> **Task to carry out**: Please output exactly the part of the records below that opens with the line containing "Lipopolysaccharide biosynthesis in" and closes with the line containing "CTP:3-deoxy-D-manno-octulosonate cytidylyltransferase |", both lines included, and nothing else.

^^^^

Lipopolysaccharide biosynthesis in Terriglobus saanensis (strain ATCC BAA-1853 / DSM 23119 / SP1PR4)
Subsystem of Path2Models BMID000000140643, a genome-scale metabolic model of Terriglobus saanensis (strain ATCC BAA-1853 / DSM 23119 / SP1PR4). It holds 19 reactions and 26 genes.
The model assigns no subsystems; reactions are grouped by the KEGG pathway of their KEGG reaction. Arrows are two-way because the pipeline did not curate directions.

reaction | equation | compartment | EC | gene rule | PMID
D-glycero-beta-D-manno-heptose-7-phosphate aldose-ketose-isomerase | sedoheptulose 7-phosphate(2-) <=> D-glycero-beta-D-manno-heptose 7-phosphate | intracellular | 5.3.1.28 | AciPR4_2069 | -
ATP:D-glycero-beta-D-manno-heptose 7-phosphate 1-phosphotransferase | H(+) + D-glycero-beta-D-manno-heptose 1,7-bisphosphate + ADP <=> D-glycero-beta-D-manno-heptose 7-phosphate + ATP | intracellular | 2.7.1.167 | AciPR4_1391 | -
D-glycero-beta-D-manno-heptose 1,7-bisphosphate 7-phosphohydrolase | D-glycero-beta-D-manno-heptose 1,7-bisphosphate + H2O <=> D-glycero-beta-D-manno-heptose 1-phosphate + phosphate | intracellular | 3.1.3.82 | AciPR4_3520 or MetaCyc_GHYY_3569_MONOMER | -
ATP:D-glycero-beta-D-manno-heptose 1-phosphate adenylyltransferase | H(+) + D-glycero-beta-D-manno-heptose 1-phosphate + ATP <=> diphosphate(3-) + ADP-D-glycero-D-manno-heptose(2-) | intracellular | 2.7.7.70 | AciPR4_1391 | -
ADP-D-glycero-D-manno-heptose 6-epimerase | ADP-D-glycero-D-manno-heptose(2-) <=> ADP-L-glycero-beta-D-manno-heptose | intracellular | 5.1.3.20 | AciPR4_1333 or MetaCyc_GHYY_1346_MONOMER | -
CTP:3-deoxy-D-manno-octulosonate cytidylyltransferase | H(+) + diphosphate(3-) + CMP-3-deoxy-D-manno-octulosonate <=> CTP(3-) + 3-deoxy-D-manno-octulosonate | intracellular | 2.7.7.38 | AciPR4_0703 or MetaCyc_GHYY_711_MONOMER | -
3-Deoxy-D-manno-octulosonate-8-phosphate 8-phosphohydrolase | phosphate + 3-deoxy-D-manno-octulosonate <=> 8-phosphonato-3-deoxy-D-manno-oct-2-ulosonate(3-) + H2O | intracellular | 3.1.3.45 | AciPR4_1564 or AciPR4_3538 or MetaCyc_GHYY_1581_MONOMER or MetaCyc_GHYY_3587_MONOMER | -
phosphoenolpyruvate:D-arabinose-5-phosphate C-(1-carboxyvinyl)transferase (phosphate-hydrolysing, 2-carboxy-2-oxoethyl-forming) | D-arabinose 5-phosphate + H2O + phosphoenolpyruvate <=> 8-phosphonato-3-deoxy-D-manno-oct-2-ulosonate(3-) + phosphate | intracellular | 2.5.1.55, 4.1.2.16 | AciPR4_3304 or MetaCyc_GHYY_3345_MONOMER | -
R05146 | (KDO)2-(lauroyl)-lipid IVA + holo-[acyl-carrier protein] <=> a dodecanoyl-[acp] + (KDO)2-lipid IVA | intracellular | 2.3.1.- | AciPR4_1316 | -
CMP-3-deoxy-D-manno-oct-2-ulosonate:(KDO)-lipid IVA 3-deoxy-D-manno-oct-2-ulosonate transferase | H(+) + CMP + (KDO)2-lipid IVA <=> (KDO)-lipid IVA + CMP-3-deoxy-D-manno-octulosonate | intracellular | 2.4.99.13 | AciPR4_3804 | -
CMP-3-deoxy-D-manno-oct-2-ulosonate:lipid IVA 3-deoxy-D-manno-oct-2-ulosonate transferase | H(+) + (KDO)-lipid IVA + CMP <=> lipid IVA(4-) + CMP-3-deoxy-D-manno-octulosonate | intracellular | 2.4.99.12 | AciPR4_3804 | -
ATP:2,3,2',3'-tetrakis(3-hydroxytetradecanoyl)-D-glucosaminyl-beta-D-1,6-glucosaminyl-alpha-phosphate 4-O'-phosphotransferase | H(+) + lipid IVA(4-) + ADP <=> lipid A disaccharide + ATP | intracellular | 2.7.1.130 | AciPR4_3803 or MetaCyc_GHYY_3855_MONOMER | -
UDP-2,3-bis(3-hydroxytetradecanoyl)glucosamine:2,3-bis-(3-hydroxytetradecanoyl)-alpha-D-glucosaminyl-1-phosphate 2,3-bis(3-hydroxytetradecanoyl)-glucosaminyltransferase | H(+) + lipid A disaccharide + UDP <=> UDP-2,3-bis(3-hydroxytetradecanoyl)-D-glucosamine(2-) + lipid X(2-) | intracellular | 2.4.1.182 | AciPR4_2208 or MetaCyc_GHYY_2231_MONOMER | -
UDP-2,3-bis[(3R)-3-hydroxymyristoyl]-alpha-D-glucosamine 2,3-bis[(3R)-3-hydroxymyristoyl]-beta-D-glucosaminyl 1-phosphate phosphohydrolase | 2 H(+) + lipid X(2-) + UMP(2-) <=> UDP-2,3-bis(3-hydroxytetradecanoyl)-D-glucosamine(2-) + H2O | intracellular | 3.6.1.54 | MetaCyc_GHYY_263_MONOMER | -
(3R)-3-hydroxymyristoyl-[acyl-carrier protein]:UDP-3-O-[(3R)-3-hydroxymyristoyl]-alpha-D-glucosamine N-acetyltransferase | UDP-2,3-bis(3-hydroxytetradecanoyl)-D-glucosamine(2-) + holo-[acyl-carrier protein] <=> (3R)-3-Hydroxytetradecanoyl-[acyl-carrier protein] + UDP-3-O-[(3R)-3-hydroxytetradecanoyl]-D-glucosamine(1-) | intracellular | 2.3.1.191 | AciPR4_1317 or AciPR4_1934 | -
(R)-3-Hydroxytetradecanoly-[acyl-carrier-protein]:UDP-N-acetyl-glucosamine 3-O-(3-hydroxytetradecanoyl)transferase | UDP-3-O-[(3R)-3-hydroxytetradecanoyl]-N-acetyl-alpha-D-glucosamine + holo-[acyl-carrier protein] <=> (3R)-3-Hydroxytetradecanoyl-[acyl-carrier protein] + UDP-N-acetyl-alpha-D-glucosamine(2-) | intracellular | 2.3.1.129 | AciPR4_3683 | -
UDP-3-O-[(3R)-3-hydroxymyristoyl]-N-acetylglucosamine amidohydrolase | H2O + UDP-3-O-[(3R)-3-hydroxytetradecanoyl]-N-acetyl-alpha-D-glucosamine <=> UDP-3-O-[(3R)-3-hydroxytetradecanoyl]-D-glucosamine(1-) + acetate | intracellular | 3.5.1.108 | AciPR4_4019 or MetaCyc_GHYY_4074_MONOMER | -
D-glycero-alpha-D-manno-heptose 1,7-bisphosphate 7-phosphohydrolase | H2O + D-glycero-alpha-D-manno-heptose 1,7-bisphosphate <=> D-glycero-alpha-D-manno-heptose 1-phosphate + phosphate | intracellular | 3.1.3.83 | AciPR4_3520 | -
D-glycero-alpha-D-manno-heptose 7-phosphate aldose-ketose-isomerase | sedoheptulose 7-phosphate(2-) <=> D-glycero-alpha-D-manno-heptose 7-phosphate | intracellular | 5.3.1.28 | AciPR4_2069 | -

^^^^

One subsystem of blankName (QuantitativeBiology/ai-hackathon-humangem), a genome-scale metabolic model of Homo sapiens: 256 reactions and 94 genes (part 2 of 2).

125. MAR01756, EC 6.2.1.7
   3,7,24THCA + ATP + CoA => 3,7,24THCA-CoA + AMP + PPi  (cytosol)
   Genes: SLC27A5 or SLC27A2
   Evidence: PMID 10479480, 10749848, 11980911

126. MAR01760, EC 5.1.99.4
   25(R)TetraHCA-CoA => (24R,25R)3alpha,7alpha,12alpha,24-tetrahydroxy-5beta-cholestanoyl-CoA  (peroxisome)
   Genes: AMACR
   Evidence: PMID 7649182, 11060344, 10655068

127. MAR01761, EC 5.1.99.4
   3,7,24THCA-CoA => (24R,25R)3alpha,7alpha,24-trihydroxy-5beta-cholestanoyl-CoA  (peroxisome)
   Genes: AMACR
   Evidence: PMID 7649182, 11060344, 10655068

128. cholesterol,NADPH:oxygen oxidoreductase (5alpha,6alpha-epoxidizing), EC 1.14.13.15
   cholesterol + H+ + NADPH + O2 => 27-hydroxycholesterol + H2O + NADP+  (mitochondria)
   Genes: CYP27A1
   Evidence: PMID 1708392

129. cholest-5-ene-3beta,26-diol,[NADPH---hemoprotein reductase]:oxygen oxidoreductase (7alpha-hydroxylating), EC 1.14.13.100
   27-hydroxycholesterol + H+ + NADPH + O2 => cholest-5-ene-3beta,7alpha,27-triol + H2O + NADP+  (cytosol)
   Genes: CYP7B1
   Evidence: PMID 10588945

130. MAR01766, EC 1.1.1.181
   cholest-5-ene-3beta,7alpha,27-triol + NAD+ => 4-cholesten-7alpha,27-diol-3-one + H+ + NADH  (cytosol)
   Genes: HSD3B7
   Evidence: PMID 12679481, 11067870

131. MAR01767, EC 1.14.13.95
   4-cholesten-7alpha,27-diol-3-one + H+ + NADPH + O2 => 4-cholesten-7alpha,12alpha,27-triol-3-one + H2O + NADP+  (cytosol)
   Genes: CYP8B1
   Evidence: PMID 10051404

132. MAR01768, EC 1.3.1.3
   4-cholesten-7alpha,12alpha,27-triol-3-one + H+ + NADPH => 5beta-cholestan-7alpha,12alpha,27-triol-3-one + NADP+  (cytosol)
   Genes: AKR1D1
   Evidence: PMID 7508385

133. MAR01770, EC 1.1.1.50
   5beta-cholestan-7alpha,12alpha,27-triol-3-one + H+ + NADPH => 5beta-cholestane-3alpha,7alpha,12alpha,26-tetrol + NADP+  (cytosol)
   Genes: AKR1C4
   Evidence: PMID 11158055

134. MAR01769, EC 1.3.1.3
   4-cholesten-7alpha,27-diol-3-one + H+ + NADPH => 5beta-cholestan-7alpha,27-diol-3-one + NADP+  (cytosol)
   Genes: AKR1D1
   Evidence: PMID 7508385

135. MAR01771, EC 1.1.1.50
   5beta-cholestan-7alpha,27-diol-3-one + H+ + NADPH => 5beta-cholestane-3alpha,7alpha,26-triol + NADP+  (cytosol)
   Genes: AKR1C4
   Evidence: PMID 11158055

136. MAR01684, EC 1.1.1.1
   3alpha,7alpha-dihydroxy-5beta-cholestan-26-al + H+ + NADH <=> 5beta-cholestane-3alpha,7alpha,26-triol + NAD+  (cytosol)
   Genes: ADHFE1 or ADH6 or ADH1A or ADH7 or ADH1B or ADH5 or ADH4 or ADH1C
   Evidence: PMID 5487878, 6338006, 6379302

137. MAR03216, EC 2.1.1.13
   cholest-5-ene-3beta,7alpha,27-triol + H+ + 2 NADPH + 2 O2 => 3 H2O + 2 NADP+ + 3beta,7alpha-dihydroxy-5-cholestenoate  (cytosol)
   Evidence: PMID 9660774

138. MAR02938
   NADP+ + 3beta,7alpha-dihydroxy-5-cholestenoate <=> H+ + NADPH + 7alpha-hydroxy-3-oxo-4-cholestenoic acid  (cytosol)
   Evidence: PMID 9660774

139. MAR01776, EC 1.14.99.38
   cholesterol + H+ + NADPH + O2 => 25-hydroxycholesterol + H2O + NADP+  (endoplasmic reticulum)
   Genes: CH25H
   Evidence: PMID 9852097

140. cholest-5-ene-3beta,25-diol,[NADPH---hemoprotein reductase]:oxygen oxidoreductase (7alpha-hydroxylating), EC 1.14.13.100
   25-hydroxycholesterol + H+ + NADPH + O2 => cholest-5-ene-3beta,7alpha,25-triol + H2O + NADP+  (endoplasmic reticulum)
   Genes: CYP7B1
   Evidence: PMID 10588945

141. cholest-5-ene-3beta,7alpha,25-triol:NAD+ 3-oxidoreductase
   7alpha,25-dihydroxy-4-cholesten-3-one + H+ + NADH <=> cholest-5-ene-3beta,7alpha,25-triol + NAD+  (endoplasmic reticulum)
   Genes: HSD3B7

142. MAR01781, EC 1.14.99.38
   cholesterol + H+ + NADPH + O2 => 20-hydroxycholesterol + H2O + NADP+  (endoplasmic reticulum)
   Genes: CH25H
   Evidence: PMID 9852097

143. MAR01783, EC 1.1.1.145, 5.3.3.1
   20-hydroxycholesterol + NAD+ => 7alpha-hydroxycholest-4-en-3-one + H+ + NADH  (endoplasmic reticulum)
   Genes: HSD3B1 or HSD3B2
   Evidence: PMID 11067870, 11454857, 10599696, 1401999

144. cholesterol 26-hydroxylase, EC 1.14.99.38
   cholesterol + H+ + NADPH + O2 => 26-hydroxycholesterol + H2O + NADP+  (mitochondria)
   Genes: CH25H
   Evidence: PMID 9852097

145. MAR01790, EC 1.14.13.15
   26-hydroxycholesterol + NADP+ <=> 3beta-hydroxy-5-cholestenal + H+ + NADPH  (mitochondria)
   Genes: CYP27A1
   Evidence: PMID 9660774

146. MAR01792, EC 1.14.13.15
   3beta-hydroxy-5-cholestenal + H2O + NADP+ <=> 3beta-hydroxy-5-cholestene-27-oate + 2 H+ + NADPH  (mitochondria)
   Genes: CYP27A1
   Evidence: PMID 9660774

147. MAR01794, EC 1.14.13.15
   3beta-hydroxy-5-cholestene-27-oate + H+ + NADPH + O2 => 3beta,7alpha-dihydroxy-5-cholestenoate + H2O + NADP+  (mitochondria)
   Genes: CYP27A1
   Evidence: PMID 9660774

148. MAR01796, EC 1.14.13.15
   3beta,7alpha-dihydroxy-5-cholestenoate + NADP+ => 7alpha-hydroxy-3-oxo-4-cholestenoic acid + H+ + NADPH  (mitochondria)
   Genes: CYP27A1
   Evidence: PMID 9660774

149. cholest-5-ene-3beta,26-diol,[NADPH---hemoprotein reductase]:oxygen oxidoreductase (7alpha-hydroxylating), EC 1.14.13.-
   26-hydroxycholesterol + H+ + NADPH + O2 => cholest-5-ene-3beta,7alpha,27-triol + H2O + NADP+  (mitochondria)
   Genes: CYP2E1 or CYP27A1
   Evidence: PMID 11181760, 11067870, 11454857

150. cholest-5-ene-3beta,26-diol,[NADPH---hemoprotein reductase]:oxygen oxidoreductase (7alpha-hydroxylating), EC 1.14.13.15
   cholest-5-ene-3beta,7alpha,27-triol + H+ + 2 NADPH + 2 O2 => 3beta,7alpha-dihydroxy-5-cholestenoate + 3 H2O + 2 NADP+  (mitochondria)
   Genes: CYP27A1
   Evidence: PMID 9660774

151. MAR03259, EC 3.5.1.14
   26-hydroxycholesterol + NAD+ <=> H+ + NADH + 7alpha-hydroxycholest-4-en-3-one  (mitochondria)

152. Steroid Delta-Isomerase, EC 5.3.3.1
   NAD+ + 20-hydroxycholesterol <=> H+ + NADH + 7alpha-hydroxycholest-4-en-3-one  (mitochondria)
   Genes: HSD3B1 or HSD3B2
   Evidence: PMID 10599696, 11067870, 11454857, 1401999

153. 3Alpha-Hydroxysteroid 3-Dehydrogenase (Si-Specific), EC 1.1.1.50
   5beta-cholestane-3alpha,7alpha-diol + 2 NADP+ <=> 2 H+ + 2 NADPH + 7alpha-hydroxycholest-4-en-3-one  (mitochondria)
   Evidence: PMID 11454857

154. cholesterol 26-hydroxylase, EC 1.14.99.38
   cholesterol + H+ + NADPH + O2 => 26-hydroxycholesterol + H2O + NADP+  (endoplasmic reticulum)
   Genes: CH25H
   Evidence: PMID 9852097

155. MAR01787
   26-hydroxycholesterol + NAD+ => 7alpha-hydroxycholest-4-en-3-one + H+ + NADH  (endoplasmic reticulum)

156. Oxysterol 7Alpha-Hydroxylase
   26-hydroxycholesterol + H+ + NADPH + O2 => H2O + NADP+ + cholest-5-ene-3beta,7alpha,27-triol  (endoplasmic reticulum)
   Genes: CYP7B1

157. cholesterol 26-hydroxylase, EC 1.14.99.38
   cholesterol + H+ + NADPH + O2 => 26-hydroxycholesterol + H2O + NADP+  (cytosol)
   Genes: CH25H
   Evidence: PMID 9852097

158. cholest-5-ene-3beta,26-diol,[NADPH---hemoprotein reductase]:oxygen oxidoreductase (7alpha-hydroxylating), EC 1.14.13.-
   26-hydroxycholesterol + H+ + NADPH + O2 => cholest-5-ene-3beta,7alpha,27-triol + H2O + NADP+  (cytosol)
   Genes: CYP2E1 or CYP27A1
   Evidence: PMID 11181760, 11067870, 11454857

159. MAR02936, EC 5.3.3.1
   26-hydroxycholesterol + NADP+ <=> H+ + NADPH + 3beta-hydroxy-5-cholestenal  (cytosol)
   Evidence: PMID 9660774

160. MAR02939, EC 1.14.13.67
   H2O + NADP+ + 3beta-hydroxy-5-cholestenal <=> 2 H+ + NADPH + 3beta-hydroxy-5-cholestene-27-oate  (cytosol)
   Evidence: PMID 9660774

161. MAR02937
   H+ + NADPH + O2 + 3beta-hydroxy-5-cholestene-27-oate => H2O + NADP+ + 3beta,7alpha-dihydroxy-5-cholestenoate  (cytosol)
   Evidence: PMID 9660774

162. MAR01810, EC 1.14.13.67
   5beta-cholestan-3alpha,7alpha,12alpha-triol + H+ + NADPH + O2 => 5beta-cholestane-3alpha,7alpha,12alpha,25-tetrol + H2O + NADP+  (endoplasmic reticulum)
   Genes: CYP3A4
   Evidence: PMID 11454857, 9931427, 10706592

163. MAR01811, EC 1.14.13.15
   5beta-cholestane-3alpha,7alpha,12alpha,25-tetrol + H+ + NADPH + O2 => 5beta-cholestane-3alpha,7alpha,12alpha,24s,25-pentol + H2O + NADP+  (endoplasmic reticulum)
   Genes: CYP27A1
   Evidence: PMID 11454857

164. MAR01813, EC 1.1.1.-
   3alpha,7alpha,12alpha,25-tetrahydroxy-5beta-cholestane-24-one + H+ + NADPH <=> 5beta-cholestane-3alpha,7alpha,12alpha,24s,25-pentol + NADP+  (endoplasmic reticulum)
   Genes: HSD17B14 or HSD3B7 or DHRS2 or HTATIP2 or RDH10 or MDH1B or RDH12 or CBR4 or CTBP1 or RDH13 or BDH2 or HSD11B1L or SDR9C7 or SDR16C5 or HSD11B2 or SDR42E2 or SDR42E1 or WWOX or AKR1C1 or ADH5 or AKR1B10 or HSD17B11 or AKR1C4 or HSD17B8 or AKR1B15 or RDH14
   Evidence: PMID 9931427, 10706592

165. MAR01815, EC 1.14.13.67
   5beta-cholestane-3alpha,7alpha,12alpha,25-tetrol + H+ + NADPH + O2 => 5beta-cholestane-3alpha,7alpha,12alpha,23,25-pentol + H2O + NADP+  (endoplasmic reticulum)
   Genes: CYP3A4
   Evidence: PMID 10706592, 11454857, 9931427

^^^^

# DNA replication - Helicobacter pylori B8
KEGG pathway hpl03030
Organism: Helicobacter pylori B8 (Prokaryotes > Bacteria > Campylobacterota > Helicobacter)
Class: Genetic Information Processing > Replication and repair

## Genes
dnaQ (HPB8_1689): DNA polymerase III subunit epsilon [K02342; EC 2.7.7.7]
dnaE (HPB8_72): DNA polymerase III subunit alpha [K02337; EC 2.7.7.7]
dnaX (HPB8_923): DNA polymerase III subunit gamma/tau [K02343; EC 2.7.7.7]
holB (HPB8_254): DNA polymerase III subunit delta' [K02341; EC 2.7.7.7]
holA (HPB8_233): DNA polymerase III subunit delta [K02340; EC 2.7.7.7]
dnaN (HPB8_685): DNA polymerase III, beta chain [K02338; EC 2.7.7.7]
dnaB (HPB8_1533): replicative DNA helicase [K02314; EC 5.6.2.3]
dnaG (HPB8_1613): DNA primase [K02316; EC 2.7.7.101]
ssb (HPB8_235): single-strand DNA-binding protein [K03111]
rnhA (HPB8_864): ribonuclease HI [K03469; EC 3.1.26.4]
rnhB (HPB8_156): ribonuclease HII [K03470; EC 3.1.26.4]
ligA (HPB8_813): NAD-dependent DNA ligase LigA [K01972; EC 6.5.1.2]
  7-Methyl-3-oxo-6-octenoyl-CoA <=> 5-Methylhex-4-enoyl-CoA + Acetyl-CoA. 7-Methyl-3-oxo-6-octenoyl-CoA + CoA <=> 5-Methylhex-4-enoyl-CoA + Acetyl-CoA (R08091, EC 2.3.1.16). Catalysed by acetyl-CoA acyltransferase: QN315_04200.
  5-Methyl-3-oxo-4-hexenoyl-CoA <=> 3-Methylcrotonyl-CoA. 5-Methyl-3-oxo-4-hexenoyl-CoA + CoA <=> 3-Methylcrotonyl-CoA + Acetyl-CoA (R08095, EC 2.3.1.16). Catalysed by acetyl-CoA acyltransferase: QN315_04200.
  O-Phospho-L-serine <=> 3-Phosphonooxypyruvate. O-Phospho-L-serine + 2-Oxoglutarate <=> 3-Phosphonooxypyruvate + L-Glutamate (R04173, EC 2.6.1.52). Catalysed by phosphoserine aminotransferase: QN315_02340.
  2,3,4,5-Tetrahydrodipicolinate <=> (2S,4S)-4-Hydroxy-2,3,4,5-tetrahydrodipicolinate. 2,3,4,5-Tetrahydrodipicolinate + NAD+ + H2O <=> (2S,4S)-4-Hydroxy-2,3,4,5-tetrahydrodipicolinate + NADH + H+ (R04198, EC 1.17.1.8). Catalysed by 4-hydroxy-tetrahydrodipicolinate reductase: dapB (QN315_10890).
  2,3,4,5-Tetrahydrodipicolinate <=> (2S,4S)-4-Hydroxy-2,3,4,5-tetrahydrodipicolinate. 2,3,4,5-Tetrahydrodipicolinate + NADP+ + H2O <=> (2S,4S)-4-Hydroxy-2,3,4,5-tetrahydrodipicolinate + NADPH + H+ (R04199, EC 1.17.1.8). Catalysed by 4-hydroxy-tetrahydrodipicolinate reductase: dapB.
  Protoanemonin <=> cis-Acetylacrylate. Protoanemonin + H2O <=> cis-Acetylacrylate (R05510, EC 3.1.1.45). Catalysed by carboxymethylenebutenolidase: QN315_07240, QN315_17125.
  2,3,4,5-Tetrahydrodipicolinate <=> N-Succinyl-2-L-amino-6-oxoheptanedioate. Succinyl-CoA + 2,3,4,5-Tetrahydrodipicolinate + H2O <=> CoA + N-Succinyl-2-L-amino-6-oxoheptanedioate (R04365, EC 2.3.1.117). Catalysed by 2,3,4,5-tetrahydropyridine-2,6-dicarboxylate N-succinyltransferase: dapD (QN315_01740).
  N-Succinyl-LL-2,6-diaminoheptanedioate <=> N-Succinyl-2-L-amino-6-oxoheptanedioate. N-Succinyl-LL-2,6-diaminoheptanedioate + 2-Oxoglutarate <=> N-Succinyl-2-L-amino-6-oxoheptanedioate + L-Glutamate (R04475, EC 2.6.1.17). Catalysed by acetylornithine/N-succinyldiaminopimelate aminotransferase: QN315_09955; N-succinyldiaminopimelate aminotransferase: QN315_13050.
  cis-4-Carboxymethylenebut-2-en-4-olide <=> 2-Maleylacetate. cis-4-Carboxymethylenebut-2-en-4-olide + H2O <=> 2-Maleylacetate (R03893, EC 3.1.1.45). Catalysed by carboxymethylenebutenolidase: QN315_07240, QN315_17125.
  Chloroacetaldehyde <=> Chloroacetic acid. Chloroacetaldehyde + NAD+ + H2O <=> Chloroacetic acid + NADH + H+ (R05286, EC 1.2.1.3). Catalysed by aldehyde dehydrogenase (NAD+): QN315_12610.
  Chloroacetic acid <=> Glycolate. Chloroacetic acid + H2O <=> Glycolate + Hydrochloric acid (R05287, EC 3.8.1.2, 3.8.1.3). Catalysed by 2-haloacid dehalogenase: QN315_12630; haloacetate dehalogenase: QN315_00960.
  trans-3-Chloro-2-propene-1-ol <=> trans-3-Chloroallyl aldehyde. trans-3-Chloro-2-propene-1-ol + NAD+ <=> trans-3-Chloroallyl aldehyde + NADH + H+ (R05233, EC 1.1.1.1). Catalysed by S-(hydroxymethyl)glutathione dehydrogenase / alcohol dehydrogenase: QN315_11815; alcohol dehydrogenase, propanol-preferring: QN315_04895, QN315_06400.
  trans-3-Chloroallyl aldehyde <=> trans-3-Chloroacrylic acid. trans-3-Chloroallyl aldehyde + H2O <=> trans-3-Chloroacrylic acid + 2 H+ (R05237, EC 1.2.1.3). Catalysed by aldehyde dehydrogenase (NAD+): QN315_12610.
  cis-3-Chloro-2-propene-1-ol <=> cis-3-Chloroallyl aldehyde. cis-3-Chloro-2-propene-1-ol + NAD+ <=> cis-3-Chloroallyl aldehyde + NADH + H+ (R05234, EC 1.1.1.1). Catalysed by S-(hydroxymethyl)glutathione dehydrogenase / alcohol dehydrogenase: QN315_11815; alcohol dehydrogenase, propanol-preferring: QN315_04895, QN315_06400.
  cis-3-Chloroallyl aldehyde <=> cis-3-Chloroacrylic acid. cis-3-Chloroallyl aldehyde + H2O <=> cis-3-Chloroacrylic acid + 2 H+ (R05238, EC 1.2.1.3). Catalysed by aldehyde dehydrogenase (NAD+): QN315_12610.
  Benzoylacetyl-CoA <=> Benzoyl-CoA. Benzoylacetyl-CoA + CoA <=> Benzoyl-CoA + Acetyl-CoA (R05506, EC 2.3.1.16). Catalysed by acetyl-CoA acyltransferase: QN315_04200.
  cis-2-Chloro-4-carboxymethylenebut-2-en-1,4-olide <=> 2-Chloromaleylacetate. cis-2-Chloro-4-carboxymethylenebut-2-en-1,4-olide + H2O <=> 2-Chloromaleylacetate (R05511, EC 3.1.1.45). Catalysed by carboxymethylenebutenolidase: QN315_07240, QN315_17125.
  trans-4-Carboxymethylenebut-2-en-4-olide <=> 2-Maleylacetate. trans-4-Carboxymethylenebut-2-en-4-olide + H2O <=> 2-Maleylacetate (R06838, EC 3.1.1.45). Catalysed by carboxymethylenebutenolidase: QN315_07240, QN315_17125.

^^^^

> **Your response**:
Lipopolysaccharide biosynthesis in Terriglobus saanensis (strain ATCC BAA-1853 / DSM 23119 / SP1PR4)
Subsystem of Path2Models BMID000000140643, a genome-scale metabolic model of Terriglobus saanensis (strain ATCC BAA-1853 / DSM 23119 / SP1PR4). It holds 19 reactions and 26 genes.
The model assigns no subsystems; reactions are grouped by the KEGG pathway of their KEGG reaction. Arrows are two-way because the pipeline did not curate directions.

reaction | equation | compartment | EC | gene rule | PMID
D-glycero-beta-D-manno-heptose-7-phosphate aldose-ketose-isomerase | sedoheptulose 7-phosphate(2-) <=> D-glycero-beta-D-manno-heptose 7-phosphate | intracellular | 5.3.1.28 | AciPR4_2069 | -
ATP:D-glycero-beta-D-manno-heptose 7-phosphate 1-phosphotransferase | H(+) + D-glycero-beta-D-manno-heptose 1,7-bisphosphate + ADP <=> D-glycero-beta-D-manno-heptose 7-phosphate + ATP | intracellular | 2.7.1.167 | AciPR4_1391 | -
D-glycero-beta-D-manno-heptose 1,7-bisphosphate 7-phosphohydrolase | D-glycero-beta-D-manno-heptose 1,7-bisphosphate + H2O <=> D-glycero-beta-D-manno-heptose 1-phosphate + phosphate | intracellular | 3.1.3.82 | AciPR4_3520 or MetaCyc_GHYY_3569_MONOMER | -
ATP:D-glycero-beta-D-manno-heptose 1-phosphate adenylyltransferase | H(+) + D-glycero-beta-D-manno-heptose 1-phosphate + ATP <=> diphosphate(3-) + ADP-D-glycero-D-manno-heptose(2-) | intracellular | 2.7.7.70 | AciPR4_1391 | -
ADP-D-glycero-D-manno-heptose 6-epimerase | ADP-D-glycero-D-manno-heptose(2-) <=> ADP-L-glycero-beta-D-manno-heptose | intracellular | 5.1.3.20 | AciPR4_1333 or MetaCyc_GHYY_1346_MONOMER | -
CTP:3-deoxy-D-manno-octulosonate cytidylyltransferase | H(+) + diphosphate(3-) + CMP-3-deoxy-D-manno-octulosonate <=> CTP(3-) + 3-deoxy-D-manno-octulosonate | intracellular | 2.7.7.38 | AciPR4_0703 or MetaCyc_GHYY_711_MONOMER | -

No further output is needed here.